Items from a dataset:
---------------

Further reactions:
  5,6-Dihydrouracil <=> 3-Ureidopropionate. 5,6-Dihydrouracil + H2O <=> 3-Ureidopropionate (R02269, EC 3.5.2.2). Catalysed by dihydropyrimidinase: hydA (AL518_06595).
  (R)-5,6-Dihydrothymine <=> (R)-3-Ureidoisobutyrate. (R)-5,6-Dihydrothymine + H2O <=> (R)-3-Ureidoisobutyrate (R03055, EC 3.5.2.2). Catalysed by dihydropyrimidinase: hydA.
  3-Oxopropanoate => 3-Hydroxypropanoate. 3-Hydroxypropanoate + NADP+ <=> 3-Oxopropanoate + NADPH + H+ (R09289, EC 1.1.1.-). Catalysed by 3-hydroxy acid dehydrogenase / malonic semialdehyde reductase: AL518_14825.
  Uracil => UMP. UMP + Diphosphate <=> Uracil + 5-Phospho-alpha-D-ribose 1-diphosphate (R00966, EC 2.4.2.9). Catalysed by uracil phosphoribosyltransferase: AL518_10430.
  UMP => Uridine. UMP + H2O <=> Uridine + Orthophosphate (R00963, EC 3.1.3.5, 3.1.3.-). Catalysed by 5'-nucleotidase: AL518_19020; 5'/3'-nucleotidase: AL518_00775; pyrimidine 5'-nucleotidase: AL518_09770; 5'-nucleotidase / UDP-sugar diphosphatase: ushA (AL518_10300).
  Uridine => UMP. ATP + Uridine <=> ADP + UMP (R00964, EC 2.7.1.48). Catalysed by uridine kinase: AL518_12370.
  Uracil <=> Pseudouridine 5'-phosphate. Uracil + D-Ribose 5-phosphate <=> Pseudouridine 5'-phosphate + H2O (R01055, EC 4.2.1.70). Catalysed by pseudouridylate synthase: AL518_06530.
  UMP => Uracil. UMP + H2O <=> Uracil + D-Ribose 5-phosphate (R12955, EC 3.2.2.10). Catalysed by pyrimidine/purine-5'-nucleotide nucleosidase: AL518_08895.
  Uridine => UMP. UTP + Uridine <=> UDP + UMP (R00967). Catalysed by uridine kinase: AL518_12370.
  Uridine => UMP. GTP + Uridine <=> GDP + UMP (R00968, EC 2.7.1.48). Catalysed by uridine kinase: AL518_12370.
  Uridine => UMP. ITP + Uridine <=> IDP + UMP (R00970). Catalysed by uridine kinase: AL518_12370.
  Uridine => Uracil. Uridine + H2O <=> Uracil + D-Ribose (R01080, EC 3.2.2.3, 3.2.2.8). Catalysed by pyrimidine-specific ribonucleoside hydrolase: AL518_19125, AL518_19120.
  Uridine <=> Uracil. Uridine + Orthophosphate <=> Uracil + alpha-D-Ribose 1-phosphate (R01876, EC 2.4.2.2, 2.4.2.3). Catalysed by uridine phosphorylase: AL518_03570; purine/pyrimidine-nucleoside phosphorylase: AL518_10625.
  Uridine => UMP. dGTP + Uridine <=> dGDP + UMP (R01880). Catalysed by uridine kinase: AL518_12370.
  Uridine => UMP. dTTP + Uridine <=> dTDP + UMP (R02097). Catalysed by uridine kinase: AL518_12370.
  Uridine => UMP. dCTP + Uridine <=> dCDP + UMP (R02327). Catalysed by uridine kinase: AL518_12370.
  Uridine => UMP. dUTP + Uridine <=> dUDP + UMP (R02332). Catalysed by uridine kinase: AL518_12370.
  dUMP => dUDP. ATP + dUMP <=> ADP + dUDP (R02098, EC 2.7.4.9). Catalysed by dTMP kinase: AL518_13165.
  dUMP => Deoxyuridine. dUMP + H2O <=> Deoxyuridine + Orthophosphate (R02102, EC 3.1.3.5, 3.1.3.89, 3.1.3.-). Catalysed by 5'-nucleotidase: AL518_19020; 5'/3'-nucleotidase: AL518_00775; 5'-deoxynucleotidase: AL518_11465; pyrimidine 5'-nucleotidase: AL518_09770; 5'-nucleotidase / UDP-sugar diphosphatase: ushA.
  Deoxyuridine => dUMP. ATP + Deoxyuridine <=> ADP + dUMP (R02099, EC 2.7.1.21). Catalysed by thymidine kinase: AL518_13570.
  Deoxyuridine <=> Uracil. Deoxyuridine + Orthophosphate <=> Uracil + 2-Deoxy-D-ribose 1-phosphate (R02484, EC 2.4.2.3, 2.4.2.4). Catalysed by uridine phosphorylase: AL518_03570; thymidine phosphorylase: deoA (AL518_01400).
  dTMP => Thymidine. dTMP + H2O <=> Thymidine + Orthophosphate (R01569, EC 3.1.3.5, 3.1.3.89, 3.1.3.-). Catalysed by 5'-nucleotidase: AL518_19020; 5'/3'-nucleotidase: AL518_00775; 5'-deoxynucleotidase: AL518_11465; pyrimidine 5'-nucleotidase: AL518_09770; 5'-nucleotidase / UDP-sugar diphosphatase: ushA.
  Thymidine => dTMP. ATP + Thymidine <=> ADP + dTMP (R01567, EC 2.7.1.21). Catalysed by thymidine kinase: AL518_13570.
  dTMP => Thymine. dTMP + H2O <=> Thymine + 2-Deoxy-D-ribose 1-phosphate (R12956, EC 3.2.2.10). Catalysed by pyrimidine/purine-5'-nucleotide nucleosidase: AL518_08895.
  Thymidine <=> Thymine + 2-Deoxy-D-ribose 1-phosphate. Thymidine + Orthophosphate <=> Thymine + 2-Deoxy-D-ribose 1-phosphate (R01570, EC 2.4.2.2, 2.4.2.4). Catalysed by thymidine phosphorylase: deoA; purine/pyrimidine-nucleoside phosphorylase: AL518_10625.
  dTTP => dTMP. dTTP + H2O <=> dTMP + Diphosphate (R11323, EC 3.6.1.9, 3.6.1.-). Catalysed by nucleoside triphosphate diphosphatase: AL518_19595; nucleoside triphosphate pyrophosphatase: AL518_06835.
  UTP => UMP. UTP + H2O <=> UMP + Diphosphate (R00662, EC 3.6.1.9, 3.6.1.-). Catalysed by nucleoside triphosphate diphosphatase: AL518_19595; nucleoside triphosphate pyrophosphatase: AL518_06835; UTP pyrophosphatase: AL518_01760.
  UTP => dUTP. UTP + Formate <=> dUTP + CO2 + H2O (R11635, EC 1.1.98.6). Catalysed by ribonucleoside-triphosphate reductase (formate): AL518_01805.
  CTP => CMP. CTP + H2O <=> CMP + Diphosphate (R00515, EC 3.6.1.65, 3.6.1.9, 3.6.1.-). Catalysed by nucleoside triphosphate diphosphatase: AL518_19595; nucleoside triphosphate pyrophosphatase: AL518_06835; (d)CTP diphosphatase: AL518_13500.
  CMP => Cytosine. CMP + H2O <=> Cytosine + D-Ribose 5-phosphate (R00510, EC 3.2.2.10). Catalysed by pyrimidine/purine-5'-nucleotide nucleosidase: AL518_08895.
  Cytosine => Uracil. Cytosine + H2O <=> Uracil + Ammonia (R00974, EC 3.5.4.1). Catalysed by cytosine/creatinine deaminase: AL518_06040.
  Cytosine <=> Cytidine. Cytidine + Orthophosphate <=> Cytosine + alpha-D-Ribose 1-phosphate (R02296, EC 2.4.2.2). Catalysed by purine/pyrimidine-nucleoside phosphorylase: AL518_10625.
  Cytidine => CMP. ATP + Cytidine <=> ADP + CMP (R00513, EC 2.7.1.48). Catalysed by uridine kinase: AL518_12370.
  CMP => Cytidine. CMP + H2O <=> Cytidine + Orthophosphate (R00511, EC 3.1.3.5, 3.1.3.-). Catalysed by 5'-nucleotidase: AL518_19020; 5'/3'-nucleotidase: AL518_00775; pyrimidine 5'-nucleotidase: AL518_09770; 5'-nucleotidase / UDP-sugar diphosphatase: ushA.
  Cytidine => CMP. UTP + Cytidine <=> UDP + CMP (R00516). Catalysed by uridine kinase: AL518_12370.
  CMP <=> CDP. ATP + CMP <=> ADP + CDP (R00512, EC 2.7.4.25). Catalysed by CMP/dCMP kinase: AL518_17400.
  dCTP => dCMP. dCTP + H2O <=> dCMP + Diphosphate (R01668, EC 3.6.1.65). Catalysed by (d)CTP diphosphatase: AL518_13500.
  dCMP => Deoxycytidine. dCMP + H2O <=> Deoxycytidine + Orthophosphate (R01664, EC 3.1.3.5, 3.1.3.89, 3.1.3.-). Catalysed by 5'-nucleotidase: AL518_19020; 5'/3'-nucleotidase: AL518_00775; 5'-deoxynucleotidase: AL518_11465; pyrimidine 5'-nucleotidase: AL518_09770; 5'-nucleotidase / UDP-sugar diphosphatase: ushA.
  dCMP <=> dCDP. ATP + dCMP <=> ADP + dCDP (R01665, EC 2.7.4.25). Catalysed by CMP/dCMP kinase: AL518_17400.
  2'-Deoxy-5-hydroxymethylcytidine-5'-diphosphate => 2'-Deoxy-5-hydroxymethylcytidine-5'-triphosphate. 2'-Deoxy-5-hydroxymethylcytidine-5'-diphosphate + ATP <=> 2'-Deoxy-5-hydroxymethylcytidine-5'-triphosphate + ADP (R00139, EC 2.7.4.6). Catalysed by nucleoside-diphosphate kinase: AL518_00230.
  Deoxycytidine => Deoxyuridine. Deoxycytidine + H2O <=> Deoxyuridine + Ammonia (R02485, EC 3.5.4.5). Catalysed by cytidine deaminase: AL518_18085.
  dCTP => dUTP. dCTP + H2O <=> dUTP + Ammonia (R02325, EC 3.5.4.13). Catalysed by dCTP deaminase: AL518_12375.
  Cytidine => CMP. GTP + Cytidine <=> GDP + CMP (R00517, EC 2.7.1.48). Catalysed by uridine kinase: AL518_12370.
  Cytidine => CMP. dATP + Cytidine <=> dADP + CMP (R01548). Catalysed by uridine kinase: AL518_12370.
  Cytidine => Uridine. Cytidine + H2O <=> Uridine + Ammonia (R01878, EC 3.5.4.5). Catalysed by cytidine deaminase: AL518_18085.
  Cytidine => CMP. dGTP + Cytidine <=> dGDP + CMP (R02091). Catalysed by uridine kinase: AL518_12370.
  Cytidine => Cytosine. Cytidine + H2O <=> Cytosine + D-Ribose (R02137, EC 3.2.2.8). Catalysed by pyrimidine-specific ribonucleoside hydrolase: AL518_19125, AL518_19120.
  Cytidine => CMP. dCTP + Cytidine <=> dCDP + CMP (R02371). Catalysed by uridine kinase: AL518_12370.
  Cytidine => CMP. dUTP + Cytidine <=> dUDP + CMP (R02372). Catalysed by uridine kinase: AL518_12370.
  CTP => dCTP. CTP + Formate <=> dCTP + CO2 + H2O (R11636, EC 1.1.98.6). Catalysed by ribonucleoside-triphosphate reductase (formate): AL518_01805.
  5-Methylcytosine => Thymine. 5-Methylcytosine + H2O <=> Thymine + Ammonia (R01411, EC 3.5.4.1). Catalysed by cytosine/creatinine deaminase: AL518_06040.
  Pseudouridine => Pseudouridine 5'-phosphate. ATP + Pseudouridine <=> ADP + Pseudouridine 5'-phosphate (R03315, EC 2.7.1.83). Catalysed by pseudouridine kinase: AL518_06525.
  2',3'-Cyclic UMP => 3'-UMP. 2',3'-Cyclic UMP + H2O <=> 3'-UMP (R03538, EC 3.1.4.16). Catalysed by 2',3'-cyclic-nucleotide 2'-phosphodiesterase / 3'-nucleotidase: cpdB (AL518_02160).
  3'-UMP => Uridine. 3'-UMP + H2O <=> Uridine + Orthophosphate (R01877, EC 3.1.3.6). Catalysed by 2',3'-cyclic-nucleotide 2'-phosphodiesterase / 3'-nucleotidase: cpdB; 5'/3'-nucleotidase: AL518_00775.
  2',3'-Cyclic CMP => 3'-CMP. 2',3'-Cyclic CMP + H2O <=> 3'-CMP (R03929, EC 3.1.4.16). Catalysed by 2',3'-cyclic-nucleotide 2'-phosphodiesterase / 3'-nucleotidase: cpdB.
  3'-CMP => Cytidine. 3'-CMP + H2O <=> Cytidine + Orthophosphate (R02370, EC 3.1.3.6). Catalysed by 2',3'-cyclic-nucleotide 2'-phosphodiesterase / 3'-nucleotidase: cpdB; 5'/3'-nucleotidase: AL518_00775.

Compounds on the map:
UDP; DNA; RNA; CMP; CTP; L-Glutamine; UTP; Urea; beta-Alanine; UMP; Uracil; CDP; 5-Phospho-alpha-D-ribose 1-diphosphate; Carbamoyl phosphate; Thymine; Thymidine; 3-Oxopropanoate; dCMP; Orotate; Uridine; (S)-Dihydroorotate; dTDP; dTMP; dUMP; Cytosine; Malonate; 5,6-Dihydrouracil; N-Carbamoyl-L-aspartate; dCTP; dTTP; dUTP; Cytidine; Deoxyuridine; 2-Deoxy-D-ribose 1-phosphate; dCDP; Barbiturate; Deoxycytidine; 3',5'-Cyclic CMP; 3-Hydroxypropanoate; Orotidine 5'-phosphate; Pseudouridine 5'-phosphate; (R)-3-Amino-2-methylpropanoate; dUDP; 3'-UMP; Carbamate; Pseudouridine; Methylmalonate; 2',3'-Cyclic CMP; 2',3'-Cyclic UMP; 5-Methylcytosine; 3-Ureidopropionate; 5-Hydroxymethyldeoxycytidylate; 5-Methylbarbiturate; 3'-CMP; P1,P4-Bis(5'-uridyl) tetraphosphate; 2'-Deoxy-5-hydroxymethylcytidine-5'-diphosphate; 2'-Deoxy-5-hydroxymethylcytidine-5'-triphosphate; 3-Oxo-3-ureidopropanoate; (Z)-3-Ureidoacrylate peracid; (Z)-3-Peroxyaminoacrylate; Aminoacrylate; Ureidoacrylate; 3-Oxo-3-ureidoisobutyrate; (R)-5,6-Dihydrothymine; (R)-3-Ureidoisobutyrate; 3',5'-Cyclic UMP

---------------

*REQUIREMENT*:
Where a line in the records above contains the string "Ureidoisobutyrate", copy that line.

*YOUR RESPONSE*:
  (R)-5,6-Dihydrothymine <=> (R)-3-Ureidoisobutyrate. (R)-5,6-Dihydrothymine + H2O <=> (R)-3-Ureidoisobutyrate (R03055, EC 3.5.2.2). Catalysed by dihydropyrimidinase: hydA.
UDP; DNA; RNA; CMP; CTP; L-Glutamine; UTP; Urea; beta-Alanine; UMP; Uracil; CDP; 5-Phospho-alpha-D-ribose 1-diphosphate; Carbamoyl phosphate; Thymine; Thymidine; 3-Oxopropanoate; dCMP; Orotate; Uridine; (S)-Dihydroorotate; dTDP; dTMP; dUMP; Cytosine; Malonate; 5,6-Dihydrouracil; N-Carbamoyl-L-aspartate; dCTP; dTTP; dUTP; Cytidine; Deoxyuridine; 2-Deoxy-D-ribose 1-phosphate; dCDP; Barbiturate; Deoxycytidine; 3',5'-Cyclic CMP; 3-Hydroxypropanoate; Orotidine 5'-phosphate; Pseudouridine 5'-phosphate; (R)-3-Amino-2-methylpropanoate; dUDP; 3'-UMP; Carbamate; Pseudouridine; Methylmalonate; 2',3'-Cyclic CMP; 2',3'-Cyclic UMP; 5-Methylcytosine; 3-Ureidopropionate; 5-Hydroxymethyldeoxycytidylate; 5-Methylbarbiturate; 3'-CMP; P1,P4-Bis(5'-uridyl) tetraphosphate; 2'-Deoxy-5-hydroxymethylcytidine-5'-diphosphate; 2'-Deoxy-5-hydroxymethylcytidine-5'-triphosphate; 3-Oxo-3-ureidopropanoate; (Z)-3-Ureidoacrylate peracid; (Z)-3-Peroxyaminoacrylate; Aminoacrylate; Ureidoacrylate; 3-Oxo-3-ureidoisobutyrate; (R)-5,6-Dihydrothymine; (R)-3-Ureidoisobutyrate; 3',5'-Cyclic UMP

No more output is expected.